At the cutting and lamination station 28, the printed label web 18 can be laminated and individual labels cut if desired. A laminate supply spindle 44 is provided near the top of the apparatus 10 for holding a conventional laminate supply roll. Typically, the laminate is supported on a carrier web. A rewind spindle 42 positioned adjacent the laminate supply spindle is provided to rewind the carrier web once it has been separated from the laminate. The cutting and lamination station 28 includes a pair of spaced-apart support plates 46 that are mounted to the framing structure of the apparatus 10. The support plates 46 are designed to support various conventional tools 48 used for laminating, cutting, and slicing stock material. The support plates 46 each include a plurality of open-ended slots 50 that are aligned opposite the slots of the opposing support plate. The ends 52 of conventional die cutter rolls, anvil rolls, elastomer laminating rolls, slicing rolls and/or other conventional label finishing tools 48 may be slipped between respective slots 50 of the support plates 46 so that the respective rolls extend between the two plates. Below each set of support plate slots is a drive shaft (not shown) coupled to a drive unit. Mounted to the drive shaft is a gear that can engage the gears of the finishing tools for rotation.

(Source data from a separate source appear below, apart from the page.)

# GNGT2

Organism: Homo sapiens
Source: Harmonizome dataset Pathway Commons Protein-Protein Interactions
Set type: interacting protein
Association: protein-protein associations from low-throughput or high-throughput protein-protein interaction data
Measurement: association by data aggregation

guanine nucleotide binding protein (G protein), gamma transducing activity polypeptide 2. Phototransduction in rod and cone photoreceptors is regulated by groups of signaling proteins. The encoded protein is thought to play a crucial role in cone phototransduction. It belongs to the G protein gamma family and localized specifically in cones. Several transcript variants encoding the same protein have been found for this gene. [provided by RefSeq, Nov 2010] (NCBI Entrez Gene Database, 2793)

Genes (144):
FGF3 IGKV4-1 GRK5 GNB4 WASF3 BAIAP2 GAB1 GARNL3 FGF17 GRK6 CACNA1E CD247 FCGR2A SYK OPN1LW RGR WASF1 KCNJ9 FCGR3A RHO AKT2 RHOA FGF1 GRAP2 GNB1
GRK3 FGF6 CACNA1C CYFIP2 FGF8 FGF2 KCNJ6 VAV2 GNG5 FGF19 ABI2 LCP2 IGLC2 ADCY10 ITPR1 LRRFIP1 KL TEC GNG8 PDPK1 FGFR4 AKT1 AKT3 FYN CD80
CACNA1G CACNB3 GNB3 KCNJ4 CACNA1B GNG7 OPN5 RAP1GAP OPN1MW IGHG2 CD28 WASF2 CUX1 CNTRL IGLC3 BRK1 LAT IGKV1-5 KLB PLCG1 GRK7 IGLC1 IGKC CPSF6 TRIM24
FGF9 FGF10 CD3G FGF5 IGHG3 KCNJ5 FGF20 LAT2 ITK FGF7 NCKAP1 OPN3 GRK2 GRB2 GNG12 SOS1 GNB2 PDC GNG3 ADRA2A CD86 FGF23 RRH FCGR1A BTK
FGF16 GPSM2 FGF4 ITPR3 KCNJ3 GRK4 GNG10 GNG11 VAV1 TXK FGF22 ITPR2 FGFR2 MYO18A FGFR3 ADRA2C ZMYM2 GNGT1 CACNB2 IGHG4 NME2 VAV3 GNG4 GPSM1 RAC1
CEP43 GRK1 SHC1 GNG2 OPN1SW GAB2 CACNA2D2 BCR FGF18 PLCG2 IGHG1 CACNA1A IGLC6 LCK FGFR1 ABI1 CACNA1D FGFR1OP2 GNG13

Link: http://www.ncbi.nlm.nih.gov/gene/2793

With reference to FIGS. 2-6, the printing apparatus 10 preferably employs conventional thermal print heads 16 in order to reduce costs associated with manufacturing of the apparatus and in order to improve the reliability of the printing by using print heads having a proven record of durability. Such conventional thermal transfer print heads are available from Kyocera Corporation of Kyoto, Japan. The print heads 16 have a ceramic substrate 54 with a row of 2,592 thermal elements (not shown) on one side of the substrate near the forward end 56 thereof. Each thermal element has an approximately 0.003 inch width and protrudes slightly from the substrate 54. The same side of the ceramic substrate 54 also has the electronic circuitry (not shown) required for controlling the heating of the thermal elements. A shield 58 protects the circuitry of the print head 16. The print head electronics are connected to a computer which sends command signals for selected heating elements to be activated. On the opposite side of the ceramic substrate 54 is a heat sink 60.
Each print head 16 is supported by a printing assembly 62 mounted to a respective foil support plate 64. The foil support plate 64 is provided with a foil supply spindle 66 and a tensioned foil rewind spindle 68. Ink foil 14 is drawn from the foil supply spindle and through the printing assembly 62 by a pair of foil nip rollers 70 and 72 disposed within the printing assembly 62. The used foil is then wound about the foil rewind spindle 68.
The printing assembly 62 comprises two major sub-assemblies, a pivoting sub-assembly 74 that supports the print head 16 and a stationary sub-assembly 76 that supports a rubber platen 78 against which the print head 16 operates. The pivoting sub-assembly 74 is mounted to a pivot shaft 80 that allows the sub-assembly 74 to be pivoted into and out of pressure contact with the platen 78, in order to provide convenient access to the print head 16 for maintenance operations. The pivot shaft 80 is mounted at one end to a stationary end plate 82 that forms a part of the stationary sub-assembly 76 and at the opposite end to the foil support plate 64.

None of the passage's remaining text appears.